Artinya, rokok ilegal tentu akan jadi pilihan bagi perokok jika salah satu harga produk tembakau ini dinaikkan setinggi-tingginya. Maka dalam upaya menurunkan tingkat prevalensi merokok pada anak dan remaja yaitu usia 10-18 tahun, diperlukan kebijakan yang seimbang.

Menurutnya, jika bicara mengenai industri hasil tembakau di Indonesia ada beberapa kepentingan dari Kementerian/Lembaga yang diakomodir oleh Kementerian Koordinator Bidang Perekonomian. Pertama di sisi industri, ada sekitar 500-700 unit industri hasil tembakau yang produknya diatur.
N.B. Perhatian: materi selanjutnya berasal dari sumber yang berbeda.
1261065.4 (emmamglass/bacterialvaginosis_interactions): Citrate cycle (TCA cycle)
Organism: Gardnerella vaginalis JCP8070
3 reactions and 3 genes.
The model file names no subsystems; reactions are grouped by the subsystem or pathway that their identifiers have in BiGG, VMH, KEGG or MetaCyc.

reaction | equation | compartment | EC | gene rule | PMID
Complex_II | Succinate + Q ⇌ Fumarate + QH2 | cytosol | 1.3.5.1 | gvg:HMPREF0421_20564 or gvg:HMPREF0421_20964 | -
Fumarate Hydratase | L-Malate ⇌ H2O + Fumarate | cytosol | 4.2.1.2 | ccv:CCV52592_0433 | -
Acetyl-Coa:Oxaloacetate C-Acetyltransferase [(Pro-S)-Carboxymethyl-Forming, Adp-Phosphorylating] | Citrate + ATP + CoA ⇌ ADP + Phosphate + Acetyl-CoA + Oxaloacetate | cytosol | 2.3.3.8 | - | -

Genes: gvg:HMPREF0421_20564, gvg:HMPREF0421_20964, ccv:CCV52592_0433
103. phosphate export via facillated diffusion (periplasm)
   phosphate [cytosol] => phosphate [periplasm]
   Genes: MBHGLPMA_04223

104. Ferric-dicitrate reductase via nadph
   2 Fe(III)dicitrate + NADPH(4-) => 4 citrate(3-) + 2 iron(2+) + hydron + NADP(3-)  (cytosol)
   Genes: MBHGLPMA_00663

105. aminoalkylphosphonate N-acetyltransferase
   acetyl-CoA(4-) + (aminomethyl)phosphonate(1-) => (acetamidomethyl)phosphonate(1-) + coenzyme A(4-)  (cytosol)
   Genes: MBHGLPMA_04145

106. selenite ABC transporter (periplasm)
   ATP(4-) [cytosol] + H2O [cytosol] + selenite(2-) [periplasm] => ADP(3-) [cytosol] + hydron [cytosol] + phosphate [cytosol] + selenite(2-) [cytosol]
   Genes: (MBHGLPMA_03165 and MBHGLPMA_03164 and MBHGLPMA_03167 and MBHGLPMA_03166) or (MBHGLPMA_03165 and MBHGLPMA_03164 and MBHGLPMA_04332 and MBHGLPMA_03166)

107. o2 transport via diffusion (periplasm)
   dioxygen [periplasm] <=> dioxygen [cytosol]
   Genes: spontaneous

108. Hydrogen sulfide oxidation
   hydrogen sulfide + 2 dioxygen => 2 hydron + sulfate  (cytosol)

109. FMNH2-dependent monooxygenase
   FMNH2(2-) + isethionate + dioxygen => FMN + (Z)-1,2-ethenediol + H2O + hydron + sulfite  (cytosol)
   Genes: MBHGLPMA_01596

110. FMNH2-dependent monooxygenase (ethanesulfonate)
   ethanesulfonate + FMNH2(2-) + dioxygen => FMN + acetaldehyde + H2O + hydron + sulfite  (cytosol)
   Genes: MBHGLPMA_01596

111. FMNH2-dependent monooxygenase (butanesulfonate)
   butane-1-sulfonate + FMNH2(2-) + dioxygen => FMN + butanal + H2O + hydron + sulfite  (cytosol)
   Genes: MBHGLPMA_01596

112. FMNH2-dependent monooxygenase (sulfoacetate)
   FMNH2(2-) + dioxygen + sulfonatoacetate => FMN + glyoxylate + H2O + hydron + sulfite  (cytosol)
   Genes: MBHGLPMA_01596

113. FMNH2-dependent monooxygenase (methanesulfonate)
   FMNH2(2-) + methanesulfonate + dioxygen => FMN + formaldehyde + H2O + hydron + sulfite  (cytosol)
   Genes: MBHGLPMA_01596

114. NO transport (diffusion)
   nitric oxide [periplasm] <=> nitric oxide [cytosol]
   Genes: spontaneous

115. nitrious oxide transport (diffusion)
   dinitrogen oxide [periplasm] <=> dinitrogen oxide [cytosol]
   Genes: spontaneous

116. Aerobactin Fe-loading reaction (spontaneous)
   aerobactinate(3-) + iron(3+) => Aerobactin  (extracellular space)
   Genes: spontaneous

117. SO2 transport via diffusion (periplasm)
   sulfur dioxide [periplasm] <=> sulfur dioxide [cytosol]
   Genes: spontaneous

118. Dicitrate Fe(III) binding (spontaneous)
   2 citrate(3-) + iron(3+) => Fe(III)dicitrate  (extracellular space)
   Genes: spontaneous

Kemudian 10% dari APBN Indonesia atau sebesar Rp 210 triliun lebih ini masih bersandarkan pada industri hasil tembakau. Selain itu, ada sekitar jutaan tenaga kerja bergantung pada industri ini. Maka, industri hasil tembakau juga mampu menyerap tenaga kerja.

Baca Juga: Industri Rokok Pesimis Target Cukai Tahun 2023 Bisa Tercapai

Di sisi lain hasil produk tembakau juga berdampak pada sektor kesehatan, dimana pada Kementerian Kesehatan sendiri memiliki target untuk menurunkan angka prevalensi perokok terutama pada usia anak dan remaja. Tak lupa rokok juga berdampak pada kesehatan dengan menimbulkan potensi penyakit tidak menular.

Atas berbagai pandangan baik dari sisi ekonomi, ketenagakerjaan, industri dan kesehatan tersebut maka Atong menegaskan pihaknya harus dapat membuat kebijakan yang seimbang dengan mengakomodir berbagai kepentingan Kementerian/Lembaga.

"Kami mencoba untuk mencari titik keseimbangan kebijakan karena di samping kita mengakomodir isu kesehatan dalam rangka penurunan prevalensi rokok anak ini juga kami mempertimbangkan kepentingan Kementerian dan Lembaga yang ada di Indonesia. Harus mampu jadi jalan tengah bagi kepentingan-kepentingan yang ada," jelasnya.

Oleh sebab itu, atas saran Presiden Joko Widodo, Kementerian Koordinator Bidang Perekonomian saat ini sedang menyusun roadmap produk hasil tembakau. Atong menyebut pihaknya bersama dengan Kementerian/Lembaga sedang membahas lebih detil mengenai peta jalan tersebut.

"Intinya roadmap produk hasil tembakau ini melibatkan seluruh Kementerian lembaga baik dari Kementerian Kesehatan, Kementerian Ketenagakerjaan, Kementerian Pertanian dan Kementerian Keuangan," ungkapnya.